Asian racism is an especially touchy subject for Asian Americans. For every effort to denounce the attitudes overseas comes the inevitable backlash of “Who are you to judge us?” Asian culture may be more difficult, not less, for Asian Americans to discuss than for those who are clearly “foreigners.” To Asians, Asian Americans, talking about a land they left behind and whose language they are not fluent in, can appear merely to be self-hating, self-important, even both, the cousins who presume they are superior because their parents had the privilege of migrating to a new world.

Yet Asian Americans have no interest in being blamed for Asian wrongs. Although they have not disowned their ancestors, they likewise have no wish to be bound to them. (The same applies, more or less, to Asian Australians, Asian Canadians, Anglo-Asians, and so on.)

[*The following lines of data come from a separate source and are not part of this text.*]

pollen-stigma interaction
Arabidopsis thaliana, Gene Ontology annotations

The interactions (or cell to cell communication) that occur between the pollen grain (male gametophyte) and the stigmatic tissues of the female sporophyte after the pollen reaches the stigmatic papillae.

Identifier: GO:0140301
Parent terms: is a pollen-pistil interaction
Aspect: biological process
Evidence codes: IBA biological aspect of ancestor; IGI genetic interaction; IMP mutant phenotype

Genes annotated directly (8):
- AT1G28400 (GATA zinc finger protein): involved in, IBA
- AT2G16535 (maternally expressed family protein): acts upstream of or within, IGI with AT2G16535, AT2G29790, AT5G61605 PMID:27596924
- AT2G29790 (maternally expressed family protein): acts upstream of or within, IGI with AT2G16535, AT2G29790, AT5G61605 PMID:27596924
- AT2G33850 (E6-like protein): involved in, IMP PMID:31069543; IBA
- AT5G11400 (Protein kinase superfamily protein): acts upstream of or within, IGI with AT5G11410 PMID:31829135
- AT5G11410 (Protein kinase superfamily protein): acts upstream of or within, IGI with AT5G11400 PMID:31829135
- AT5G61605 (EMBRYO SURROUNDING FACTOR-like protein): acts upstream of or within, IGI with AT2G16535, AT2G29790, AT5G61605 PMID:27596924
- RGTB1 (RAB geranylgeranyl transferase beta subunit 1): acts upstream of or within, IMP PMID:34360673
Organism: Sus scrofa
Source: Gene Ontology annotations
Aspect: molecular function
Evidence codes: IEA electronic annotation; ISS sequence or structural similarity

Genes annotated directly (1):
- MC5R: enables, IEA; ISS

Genes annotated directly: enables, IEA (4):
MC3R, MC1R, MC4R, MC2R

GO term: corticotropin receptor activity
Combining with corticotropin to initiate a change in cell activity.
Identifier: GO:0004978
Synonyms: ACTH receptor activity; adrenocorticotropic hormone receptor activity; adrenocorticotropin receptor activity
Parent terms: is a melanocortin receptor activity; is a neuropeptide receptor activity
Gene set: mll1
Species: Homo sapiens
Database: Harmonizome dataset GeneRIF Biological Term Annotations
Set type: biological term
Association: gene-biological term associations from literature-supported statements describing functions of genes
Measurement: association by literature curation

Genes (27):
DDB1, SP1, RBBP5, MEN1, WDR5, ASH2L, H3-4, CDKN2A, SCARB1, KMT2B, HSF1, KMT2D, PAF1, CUL4A, DROSHA, KDM6A, CHD1, HOXB9, ASH1L, KMT2A, CXXC1, PPIE, AKAP8, JUND, SETD1A,
KMT2C, HCFC1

Drama can be effective to present principles, with a compelling plot neither abstract nor actual. A recent play that received its American premiere at Studio Theatre of Washington, D.C., depicts these issues with just enough provocation to prompt needed conversation. In “White Pearl”, a half dozen Asian women, all of whom are English speaking — likely an unprecedented cast anywhere — with a single European male in a cameo as the instigator, try to control a crisis at their cosmetics start-up.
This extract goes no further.